Excerpted data Start Marker

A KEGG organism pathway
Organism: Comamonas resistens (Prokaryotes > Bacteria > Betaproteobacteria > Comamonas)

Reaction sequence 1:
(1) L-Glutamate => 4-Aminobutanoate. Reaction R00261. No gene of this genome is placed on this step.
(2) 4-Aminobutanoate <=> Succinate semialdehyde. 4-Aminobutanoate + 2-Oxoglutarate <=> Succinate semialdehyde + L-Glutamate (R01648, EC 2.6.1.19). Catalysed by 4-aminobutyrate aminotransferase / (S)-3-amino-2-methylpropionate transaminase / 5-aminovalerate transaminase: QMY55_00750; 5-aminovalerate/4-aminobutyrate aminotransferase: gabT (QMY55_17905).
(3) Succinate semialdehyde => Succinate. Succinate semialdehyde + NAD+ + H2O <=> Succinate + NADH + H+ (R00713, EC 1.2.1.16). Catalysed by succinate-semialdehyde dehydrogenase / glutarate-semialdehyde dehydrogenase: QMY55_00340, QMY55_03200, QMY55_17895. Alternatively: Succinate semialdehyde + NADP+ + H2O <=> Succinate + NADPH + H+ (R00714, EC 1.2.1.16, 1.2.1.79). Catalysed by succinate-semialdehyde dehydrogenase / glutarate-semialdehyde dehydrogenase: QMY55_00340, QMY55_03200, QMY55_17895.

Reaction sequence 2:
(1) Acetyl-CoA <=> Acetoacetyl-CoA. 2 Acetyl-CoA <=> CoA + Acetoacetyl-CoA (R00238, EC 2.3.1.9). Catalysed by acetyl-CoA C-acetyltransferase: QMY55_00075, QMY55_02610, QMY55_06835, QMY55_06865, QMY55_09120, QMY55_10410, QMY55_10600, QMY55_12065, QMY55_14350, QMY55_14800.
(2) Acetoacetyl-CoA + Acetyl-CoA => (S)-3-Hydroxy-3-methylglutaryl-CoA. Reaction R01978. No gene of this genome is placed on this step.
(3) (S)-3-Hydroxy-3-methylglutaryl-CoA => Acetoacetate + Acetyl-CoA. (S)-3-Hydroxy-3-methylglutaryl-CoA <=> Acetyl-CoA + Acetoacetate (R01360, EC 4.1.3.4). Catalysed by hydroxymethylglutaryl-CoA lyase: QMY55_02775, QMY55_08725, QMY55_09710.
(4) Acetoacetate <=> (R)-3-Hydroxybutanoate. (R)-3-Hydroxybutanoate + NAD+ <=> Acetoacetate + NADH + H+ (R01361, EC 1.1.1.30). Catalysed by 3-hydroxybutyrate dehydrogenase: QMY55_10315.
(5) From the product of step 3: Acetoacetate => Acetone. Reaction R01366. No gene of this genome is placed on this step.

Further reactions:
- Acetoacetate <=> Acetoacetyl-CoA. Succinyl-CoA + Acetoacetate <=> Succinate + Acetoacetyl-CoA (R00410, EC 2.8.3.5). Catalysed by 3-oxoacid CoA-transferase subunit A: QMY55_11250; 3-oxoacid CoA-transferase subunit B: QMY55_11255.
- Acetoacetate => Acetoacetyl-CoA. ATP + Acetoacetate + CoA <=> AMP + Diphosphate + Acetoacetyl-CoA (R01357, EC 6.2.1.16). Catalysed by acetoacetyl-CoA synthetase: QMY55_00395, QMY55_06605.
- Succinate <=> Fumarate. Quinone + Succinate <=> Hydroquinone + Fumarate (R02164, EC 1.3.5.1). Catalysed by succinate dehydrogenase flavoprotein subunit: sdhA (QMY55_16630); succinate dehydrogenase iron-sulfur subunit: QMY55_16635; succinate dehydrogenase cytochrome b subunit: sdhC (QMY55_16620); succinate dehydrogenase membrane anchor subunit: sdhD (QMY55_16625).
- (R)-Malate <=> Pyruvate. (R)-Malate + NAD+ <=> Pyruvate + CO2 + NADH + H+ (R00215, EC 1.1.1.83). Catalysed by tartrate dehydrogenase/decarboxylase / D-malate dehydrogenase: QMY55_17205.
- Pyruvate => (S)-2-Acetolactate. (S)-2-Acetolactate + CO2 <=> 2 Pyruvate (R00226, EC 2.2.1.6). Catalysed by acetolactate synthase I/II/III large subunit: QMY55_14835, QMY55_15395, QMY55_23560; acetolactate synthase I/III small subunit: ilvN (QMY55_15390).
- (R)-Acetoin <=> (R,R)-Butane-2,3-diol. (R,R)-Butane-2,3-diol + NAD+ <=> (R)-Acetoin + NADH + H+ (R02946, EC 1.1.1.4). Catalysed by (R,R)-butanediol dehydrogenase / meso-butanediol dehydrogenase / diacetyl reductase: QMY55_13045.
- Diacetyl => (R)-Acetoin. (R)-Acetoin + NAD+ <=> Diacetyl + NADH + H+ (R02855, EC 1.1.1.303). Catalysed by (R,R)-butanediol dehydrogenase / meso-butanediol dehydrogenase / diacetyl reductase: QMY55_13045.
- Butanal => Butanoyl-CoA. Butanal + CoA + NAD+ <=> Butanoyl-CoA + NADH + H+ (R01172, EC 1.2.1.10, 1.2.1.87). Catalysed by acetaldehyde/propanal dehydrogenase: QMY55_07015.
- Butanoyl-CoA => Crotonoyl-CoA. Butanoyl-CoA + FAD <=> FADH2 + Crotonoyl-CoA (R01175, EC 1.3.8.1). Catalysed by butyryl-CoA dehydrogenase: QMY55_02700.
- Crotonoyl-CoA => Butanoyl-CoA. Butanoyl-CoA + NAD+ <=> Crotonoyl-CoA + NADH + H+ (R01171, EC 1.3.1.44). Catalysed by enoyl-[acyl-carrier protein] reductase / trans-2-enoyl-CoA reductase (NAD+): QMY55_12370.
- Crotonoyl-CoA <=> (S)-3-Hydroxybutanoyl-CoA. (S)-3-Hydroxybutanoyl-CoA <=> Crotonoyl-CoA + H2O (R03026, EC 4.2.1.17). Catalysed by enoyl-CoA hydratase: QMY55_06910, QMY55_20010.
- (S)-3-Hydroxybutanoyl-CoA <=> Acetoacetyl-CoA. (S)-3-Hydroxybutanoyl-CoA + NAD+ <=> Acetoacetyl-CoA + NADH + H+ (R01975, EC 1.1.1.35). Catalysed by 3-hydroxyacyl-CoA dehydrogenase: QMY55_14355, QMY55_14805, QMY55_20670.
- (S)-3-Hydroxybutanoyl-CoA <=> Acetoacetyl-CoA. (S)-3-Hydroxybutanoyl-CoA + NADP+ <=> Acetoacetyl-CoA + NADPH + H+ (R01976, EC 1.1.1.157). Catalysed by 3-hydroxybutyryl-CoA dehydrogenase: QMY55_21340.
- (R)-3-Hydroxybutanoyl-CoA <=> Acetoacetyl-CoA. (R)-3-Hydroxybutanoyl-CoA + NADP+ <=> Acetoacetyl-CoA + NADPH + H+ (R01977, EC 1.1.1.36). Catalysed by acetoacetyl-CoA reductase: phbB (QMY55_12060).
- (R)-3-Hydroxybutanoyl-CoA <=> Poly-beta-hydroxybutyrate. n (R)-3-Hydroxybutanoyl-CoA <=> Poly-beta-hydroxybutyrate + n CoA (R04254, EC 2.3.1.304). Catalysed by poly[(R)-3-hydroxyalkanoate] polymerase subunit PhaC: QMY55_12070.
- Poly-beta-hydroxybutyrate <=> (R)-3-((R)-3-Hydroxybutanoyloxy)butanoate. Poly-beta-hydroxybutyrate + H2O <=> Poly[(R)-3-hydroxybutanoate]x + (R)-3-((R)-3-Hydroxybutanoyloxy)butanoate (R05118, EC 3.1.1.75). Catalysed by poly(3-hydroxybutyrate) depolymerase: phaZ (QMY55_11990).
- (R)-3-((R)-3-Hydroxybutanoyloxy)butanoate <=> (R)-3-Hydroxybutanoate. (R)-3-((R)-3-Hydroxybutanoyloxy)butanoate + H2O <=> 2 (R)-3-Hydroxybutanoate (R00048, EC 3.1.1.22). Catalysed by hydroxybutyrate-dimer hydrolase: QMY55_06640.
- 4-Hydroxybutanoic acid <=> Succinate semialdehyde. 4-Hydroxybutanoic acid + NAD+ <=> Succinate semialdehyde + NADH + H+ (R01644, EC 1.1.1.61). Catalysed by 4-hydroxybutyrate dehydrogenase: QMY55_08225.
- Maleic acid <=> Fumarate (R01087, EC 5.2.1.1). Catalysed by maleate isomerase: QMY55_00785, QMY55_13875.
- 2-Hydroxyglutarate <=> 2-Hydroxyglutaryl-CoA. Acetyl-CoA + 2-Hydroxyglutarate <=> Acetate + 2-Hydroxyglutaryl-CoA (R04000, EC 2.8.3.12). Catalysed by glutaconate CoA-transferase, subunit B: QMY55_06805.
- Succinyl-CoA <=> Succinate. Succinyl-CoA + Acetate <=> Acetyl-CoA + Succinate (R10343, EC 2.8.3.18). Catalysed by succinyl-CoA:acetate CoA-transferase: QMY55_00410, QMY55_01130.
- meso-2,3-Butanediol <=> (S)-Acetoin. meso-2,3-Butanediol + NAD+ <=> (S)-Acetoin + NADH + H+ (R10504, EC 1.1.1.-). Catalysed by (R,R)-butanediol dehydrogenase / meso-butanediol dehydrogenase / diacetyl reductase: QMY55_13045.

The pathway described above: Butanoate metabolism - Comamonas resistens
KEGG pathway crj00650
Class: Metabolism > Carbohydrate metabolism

Excerpted data End Marker
Excerpted data Start Marker

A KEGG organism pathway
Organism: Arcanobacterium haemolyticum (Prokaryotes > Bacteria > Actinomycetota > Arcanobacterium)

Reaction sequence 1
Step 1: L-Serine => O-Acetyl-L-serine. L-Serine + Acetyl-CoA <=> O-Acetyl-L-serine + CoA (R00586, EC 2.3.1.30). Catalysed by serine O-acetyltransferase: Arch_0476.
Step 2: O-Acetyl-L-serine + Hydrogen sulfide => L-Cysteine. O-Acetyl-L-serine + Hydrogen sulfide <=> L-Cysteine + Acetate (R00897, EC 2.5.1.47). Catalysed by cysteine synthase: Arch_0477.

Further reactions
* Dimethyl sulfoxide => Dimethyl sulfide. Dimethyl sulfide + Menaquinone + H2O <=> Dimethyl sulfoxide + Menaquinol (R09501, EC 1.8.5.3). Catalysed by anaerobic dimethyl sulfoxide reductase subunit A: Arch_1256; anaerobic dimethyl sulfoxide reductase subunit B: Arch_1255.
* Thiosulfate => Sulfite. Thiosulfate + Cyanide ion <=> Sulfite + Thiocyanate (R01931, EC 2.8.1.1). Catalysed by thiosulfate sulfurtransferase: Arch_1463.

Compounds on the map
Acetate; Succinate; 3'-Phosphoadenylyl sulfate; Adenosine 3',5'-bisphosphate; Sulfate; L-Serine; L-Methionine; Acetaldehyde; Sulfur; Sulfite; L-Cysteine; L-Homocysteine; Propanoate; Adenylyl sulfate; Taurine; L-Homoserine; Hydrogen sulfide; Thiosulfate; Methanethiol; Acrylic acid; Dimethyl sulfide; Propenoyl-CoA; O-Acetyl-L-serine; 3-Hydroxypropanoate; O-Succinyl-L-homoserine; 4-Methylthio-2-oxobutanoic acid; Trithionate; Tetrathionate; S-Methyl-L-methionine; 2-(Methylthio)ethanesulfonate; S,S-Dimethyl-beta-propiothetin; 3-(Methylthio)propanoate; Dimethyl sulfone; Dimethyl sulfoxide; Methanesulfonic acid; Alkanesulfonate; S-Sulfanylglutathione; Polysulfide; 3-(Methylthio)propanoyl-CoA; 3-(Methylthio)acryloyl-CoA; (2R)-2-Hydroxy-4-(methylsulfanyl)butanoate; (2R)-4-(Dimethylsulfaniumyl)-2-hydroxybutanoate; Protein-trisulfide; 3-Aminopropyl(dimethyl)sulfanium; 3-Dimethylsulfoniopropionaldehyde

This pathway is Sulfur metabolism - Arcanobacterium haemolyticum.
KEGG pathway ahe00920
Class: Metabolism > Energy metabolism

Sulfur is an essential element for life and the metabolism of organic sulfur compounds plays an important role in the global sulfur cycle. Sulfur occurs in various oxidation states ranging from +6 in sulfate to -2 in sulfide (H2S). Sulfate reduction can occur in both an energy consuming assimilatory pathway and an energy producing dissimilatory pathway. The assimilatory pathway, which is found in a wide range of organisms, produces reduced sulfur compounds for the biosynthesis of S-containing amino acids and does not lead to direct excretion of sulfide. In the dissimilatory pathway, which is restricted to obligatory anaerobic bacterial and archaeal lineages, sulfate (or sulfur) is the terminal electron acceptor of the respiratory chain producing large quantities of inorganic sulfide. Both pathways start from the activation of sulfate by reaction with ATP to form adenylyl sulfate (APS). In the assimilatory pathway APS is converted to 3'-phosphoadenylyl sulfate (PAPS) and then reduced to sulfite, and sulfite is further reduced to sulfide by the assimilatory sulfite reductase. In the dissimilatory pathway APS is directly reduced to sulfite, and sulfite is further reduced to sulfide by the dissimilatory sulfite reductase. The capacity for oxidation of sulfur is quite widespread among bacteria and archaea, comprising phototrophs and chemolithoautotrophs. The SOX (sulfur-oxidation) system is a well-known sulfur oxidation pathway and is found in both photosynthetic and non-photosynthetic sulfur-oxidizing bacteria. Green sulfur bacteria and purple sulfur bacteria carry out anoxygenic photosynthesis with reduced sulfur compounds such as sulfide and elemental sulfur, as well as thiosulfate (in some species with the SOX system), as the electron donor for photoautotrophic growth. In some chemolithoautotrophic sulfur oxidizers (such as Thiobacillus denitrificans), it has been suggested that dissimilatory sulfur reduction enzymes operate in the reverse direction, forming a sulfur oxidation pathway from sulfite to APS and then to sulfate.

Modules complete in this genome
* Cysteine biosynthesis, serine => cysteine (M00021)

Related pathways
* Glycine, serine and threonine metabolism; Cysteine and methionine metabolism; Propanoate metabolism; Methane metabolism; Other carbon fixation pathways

Excerpted data End Marker

:: About this exercise ::
Copy each line from the data above that includes "diacetyl".

:: Written answer ::
- (R)-Acetoin <=> (R,R)-Butane-2,3-diol. (R,R)-Butane-2,3-diol + NAD+ <=> (R)-Acetoin + NADH + H+ (R02946, EC 1.1.1.4). Catalysed by (R,R)-butanediol dehydrogenase / meso-butanediol dehydrogenase / diacetyl reductase: QMY55_13045.
- Diacetyl => (R)-Acetoin. (R)-Acetoin + NAD+ <=> Diacetyl + NADH + H+ (R02855, EC 1.1.1.303). Catalysed by (R,R)-butanediol dehydrogenase / meso-butanediol dehydrogenase / diacetyl reductase: QMY55_13045.
- meso-2,3-Butanediol <=> (S)-Acetoin. meso-2,3-Butanediol + NAD+ <=> (S)-Acetoin + NADH + H+ (R10504, EC 1.1.1.-). Catalysed by (R,R)-butanediol dehydrogenase / meso-butanediol dehydrogenase / diacetyl reductase: QMY55_13045.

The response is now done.